Menurut Yoga, kegiatan di berbagai kampus baik ceramah maupun demonstrasi yang mematangkan situasi dan akhirnya bermuara kepada penentangan terhadap kebijakan ekonomi pemerintah. Awalnya adalah diskusi di kampus UI Jakarta (13-16 Agustus 1973) dengan pembicara Subadio Sastrosatomo, Sjafrudin Prawiranegara, Ali Sastroamidjojo, dan TB Simatupang. Disusul kemudian dengan peringatan Sumpah Pemuda yang menghasilkan "Petisi 24 Oktober". Kedatangan Ketua IGGI JP Pronk dijadikan momentum untuk demonstrasi anti modal asing. Kumulasi dari aktivitas itu akhirnya mencapai klimaksnya dengan kedatangan PM Jepang Tanaka pada Januari 1974 yang disertai bukan demonstrasi tetapi juga kerusuhan.

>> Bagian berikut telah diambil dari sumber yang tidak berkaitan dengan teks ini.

Further reactions:
Geranylgeranyl diphosphate <=> Prephytoene diphosphate. 2 Geranylgeranyl diphosphate <=> Diphosphate + Prephytoene diphosphate (R02065, EC 2.5.1.32). Catalysed by 15-cis-phytoene synthase: crtB (BM28_A0903).
Prephytoene diphosphate <=> 15-cis-Phytoene. Prephytoene diphosphate <=> Diphosphate + 15-cis-Phytoene (R04218, EC 2.5.1.32). Catalysed by 15-cis-phytoene synthase: crtB.
Acetyl-CoA <=> Acetoacetyl-CoA. 2 Acetyl-CoA <=> CoA + Acetoacetyl-CoA (R00238, EC 2.3.1.9). Catalysed by acetyl-CoA C-acetyltransferase: BM28_A1767, BM28_B0425, BM28_B0762.
(5S,6S)-6-Amino-5-hydroxycyclohexa-1,3-diene-1-carboxylate <=> (1R,6S)-6-Amino-5-oxocyclohex-2-ene-1-carboxylate (R09707, EC 5.3.3.17). Catalysed by trans-2,3-dihydro-3-hydroxyanthranilate isomerase: BM28_A1386.
Chorismate <=> Isochorismate (R01717, EC 5.4.4.2). Catalysed by isochorismate synthase: BM28_B0017.
2-Phosphoglycolate <=> Glycolate. 2-Phosphoglycolate + H2O <=> Glycolate + Orthophosphate (R01334, EC 3.1.3.18). Catalysed by phosphoglycolate phosphatase: BM28_A0318, BM28_A1011, cbbZ (BM28_A1017).
Glycolate + Oxygen <=> Glyoxylate + Hydrogen peroxide (R00475, EC 1.1.3.15). Catalysed by glycolate dehydrogenase FAD-linked subunit: BM28_B0175; glycolate dehydrogenase FAD-binding subunit: BM28_B0176; glycolate dehydrogenase iron-sulfur subunit: BM28_B0177.
Hydrogen peroxide <=> Oxygen. 2 Hydrogen peroxide <=> Oxygen + 2 H2O (R00009, EC 1.11.1.6). Catalysed by catalase: BM28_B0345.
Glycine <=> L-Serine. 5,10-Methylenetetrahydrofolate + Glycine + H2O <=> Tetrahydrofolate + L-Serine (R00945, EC 2.1.2.1). Catalysed by glycine hydroxymethyltransferase: glyA (BM28_A0774).
Hydroxypyruvate <=> D-Glycerate. D-Glycerate + NAD+ <=> Hydroxypyruvate + NADH + H+ (R01388, EC 1.1.1.26, 1.1.1.81). Catalysed by glyoxylate reductase: BM28_A2165; glyoxylate/hydroxypyruvate reductase: BM28_A0005.
Hydroxypyruvate <=> D-Glycerate. D-Glycerate + NADP+ <=> Hydroxypyruvate + NADPH + H+ (R01392, EC 1.1.1.79, 1.1.1.81). Catalysed by glyoxylate/hydroxypyruvate reductase: BM28_A0005.
Glycine <=> Ammonia. Glycine + Tetrahydrofolate + NAD+ <=> 5,10-Methylenetetrahydrofolate + Ammonia + CO2 + NADH + H+ (R01221, EC 1.4.1.27). Catalysed by glycine cleavage system P protein (glycine dehydrogenase): gcvP (BM28_B0693); dihydrolipoyl dehydrogenase: lpdA (BM28_A1134), BM28_A1909, BM28_B0500; glycine cleavage system T protein (aminomethyltransferase): gcvT (BM28_B0695); glycine cleavage system H protein: gcvH (BM28_B0694).
GTP <=> 2,5-Diamino-6-(5-phospho-D-ribosylamino)pyrimidin-4(3H)-one. GTP + 4 H2O <=> Formate + 2,5-Diamino-6-(5-phospho-D-ribosylamino)pyrimidin-4(3H)-one + 2 Orthophosphate (R00425, EC 3.5.4.25). Catalysed by 3,4-dihydroxy 2-butanone 4-phosphate synthase / GTP cyclohydrolase II: ribB (BM28_A0450).
2,5-Diamino-6-(5-phospho-D-ribosylamino)pyrimidin-4(3H)-one <=> 5-Amino-6-(5'-phosphoribosylamino)uracil. 2,5-Diamino-6-(5-phospho-D-ribosylamino)pyrimidin-4(3H)-one + H2O <=> 5-Amino-6-(5'-phosphoribosylamino)uracil + Ammonia (R03459, EC 3.5.4.26). Catalysed by diaminohydroxyphosphoribosylaminopyrimidine deaminase / 5-amino-6-(5-phosphoribosylamino)uracil reductase: ribD (BM28_A0776).
5-Amino-6-(5'-phosphoribosylamino)uracil <=> 5-Amino-6-(5'-phospho-D-ribitylamino)uracil. 5-Amino-6-(5'-phospho-D-ribitylamino)uracil + NADP+ <=> 5-Amino-6-(5'-phosphoribosylamino)uracil + NADPH + H+ (R03458, EC 1.1.1.193). Catalysed by diaminohydroxyphosphoribosylaminopyrimidine deaminase / 5-amino-6-(5-phosphoribosylamino)uracil reductase: ribD.
D-Ribulose 5-phosphate <=> L-3,4-Dihydroxybutan-2-one 4-phosphate. D-Ribulose 5-phosphate <=> L-3,4-Dihydroxybutan-2-one 4-phosphate + Formate (R07281, EC 4.1.99.12). Catalysed by 3,4-dihydroxy 2-butanone 4-phosphate synthase / GTP cyclohydrolase II: ribB.
6,7-Dimethyl-8-(D-ribityl)lumazine <=> Riboflavin. 2 6,7-Dimethyl-8-(D-ribityl)lumazine <=> Riboflavin + 5-Amino-6-(1-D-ribitylamino)uracil (R00066, EC 2.5.1.9). Catalysed by riboflavin synthase: ribE (BM28_A0777).
Riboflavin <=> FMN. ATP + Riboflavin <=> ADP + FMN (R00549, EC 2.7.1.26). Catalysed by riboflavin kinase / FMN adenylyltransferase: ribF (BM28_B0194).
FMN <=> FAD. ATP + FMN <=> Diphosphate + FAD (R00161, EC 2.7.7.2). Catalysed by riboflavin kinase / FMN adenylyltransferase: ribF.
Demethylmenaquinol <=> Menaquinol. Demethylmenaquinol + S-Adenosyl-L-methionine <=> Menaquinol + S-Adenosyl-L-homocysteine (R09736, EC 2.1.1.163). Catalysed by demethylmenaquinone methyltransferase / 2-methoxy-6-polyprenyl-1,4-benzoquinol methylase: ubiE.
D-Fructose 6-phosphate <=> D-Mannose 6-phosphate. D-Mannose 6-phosphate <=> D-Fructose 6-phosphate (R00772, EC 5.3.1.8). Catalysed by mannose-6-phosphate isomerase: manA (BM28_A0550).
D-Mannose 6-phosphate <=> D-Mannose 1-phosphate (R01818, EC 5.4.2.8). Catalysed by phosphomannomutase: BM28_B0339.
Anthraniloyl-CoA <=> 2-Methylquinolin-4-ol. Anthraniloyl-CoA + 2 Malonyl-CoA <=> 2-Methylquinolin-4-ol + 3 CO2 + 3 CoA (R12049, EC 2.3.1.-). Catalysed by acyl carrier protein: acpP (BM28_A0479).
Indoleglycerol phosphate <=> Indole. Indoleglycerol phosphate <=> Indole + D-Glyceraldehyde 3-phosphate (R02340, EC 4.2.1.20). Catalysed by tryptophan synthase alpha chain: trpA.
L-Methionine <=> S-Adenosyl-L-methionine. Orthophosphate + Diphosphate + S-Adenosyl-L-methionine <=> ATP + L-Methionine + H2O (R00177, EC 2.5.1.6). Catalysed by S-adenosylmethionine synthetase: metK (BM28_A2147).
L-Homoserine <=> O-Phospho-L-homoserine. ATP + L-Homoserine <=> ADP + O-Phospho-L-homoserine (R01771, EC 2.7.1.39). Catalysed by homoserine kinase type II: thrB (BM28_A0495).
dTDP-4-oxo-6-deoxy-D-glucose <=> dTDP-4-dehydro-beta-L-rhamnose (R06514, EC 5.1.3.13). Catalysed by dTDP-4-dehydrorhamnose 3,5-epimerase: BM28_B0412.
Phenylpyruvate <=> L-Phenylalanine. L-Phenylalanine + 2-Oxoglutarate <=> Phenylpyruvate + L-Glutamate (R00694, EC 2.6.1.1, 2.6.1.9). Catalysed by aspartate aminotransferase: BM28_A1503; histidinol-phosphate aminotransferase: hisC.
L-Arogenate <=> L-Tyrosine. L-Arogenate + NAD+ <=> L-Tyrosine + CO2 + NADH + H+ (R00732, EC 1.3.1.43). Catalysed by cyclohexadieny/prephenate dehydrogenase: BM28_A1976.
trans,trans-Farnesyl diphosphate <=> di-trans,poly-cis-Undecaprenyl diphosphate. trans,trans-Farnesyl diphosphate + 8 Isopentenyl diphosphate <=> di-trans,poly-cis-Undecaprenyl diphosphate + 8 Diphosphate (R06447, EC 2.5.1.31). Catalysed by undecaprenyl diphosphate synthase: uppS (BM28_A1165).
Acyl-carrier protein + Malonyl-CoA <=> Malonyl-[acyl-carrier protein]. Malonyl-CoA + Acyl-carrier protein <=> CoA + Malonyl-[acyl-carrier protein] (R01626, EC 2.3.1.39). Catalysed by [acyl-carrier-protein] S-malonyltransferase: fabD (BM28_A0477).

Dalam buku-buku yang ditulis oleh Ramadhan KH (1994) dan Heru Cahyono (1998) terlihat kecenderungan Soemitro untuk menyalahkan Ali Moertopo yang merupakan rivalnya dalam dunia politik tingkat tinggi. Ali Moertopo dan Soedjono Humardani "membina" orang-orang eks DI/TII dalam GUPPI (Gabungan Usaha Perbaikan Pendidikan Islam). Pola pemanfaatan unsur Islam radikal ini sering berulang pada era Orde Baru. Bahkan mungkin bisa berjalan sampai hari ini.

Dalam kasus Malari, lewat organisasi tersebut dilakukan pengerahan massa oleh Ramadi dan Kyai Nur dari Banten. Bambang Trisulo disebut-sebut mengeluarkan Rp 30 juta untuk membayar para preman. Sementara Roy Simandjuntak mengerahkan tukang becak dari sekitar Senen. Kegiatan itu--antara lain perusakan mobil Jepang, kantor Toyota Astra dan Coca Cola--dilakukan untuk merusak citra mahasiswa dan memukul duet Soemitro-Soetopo Juwono (Heru Cahyono, 1992:166).

Sebaliknya dalam "dokumen Ramadi" diungkapkan rencana Soemitro menggalang kekuatan di kampus-kampus sehingga akhirnya "ada seorang Jenderal berinisial S akan merebut kekuasaan dengan menggulingkan presiden sekitar bulan April hingga Juni 1974. Revolusi sosial pasti meletus dan Pak Harto bakal jatuh". Ramadi dikenal dekat dengan Soedjono Hoemardani dan Ali Moertopo. Tudingan dalam "dokumen" itu tentu mengacu kepada Jenderal Soemitro.

Keterangan yang diberikan Soemitro dan Ali Moertopo berbeda, bahkan bertentangan. Mana yang benar: Soemitro atau Ali Moertopo? Kita melihat kerusuhan, pelaku di lapangan dibekuk aparat, tetapi siapa sebetulnya aktor intelektualnya tidak pernah terungkap. Ramadi ditangkap dan beberapa waktu kemudian meninggal secara misterius dalam status tahanan.

Seperti yang dikatakan William Frederick (2002) kita hanya bisa sekedar melihat the shadow of an unseen hand (bayangan dari tangan yang tidak kelihatan). Sebagian sejarah Orde Baru--termasuk persitiwa Malari 1974--masih gelap (karena digelapkan).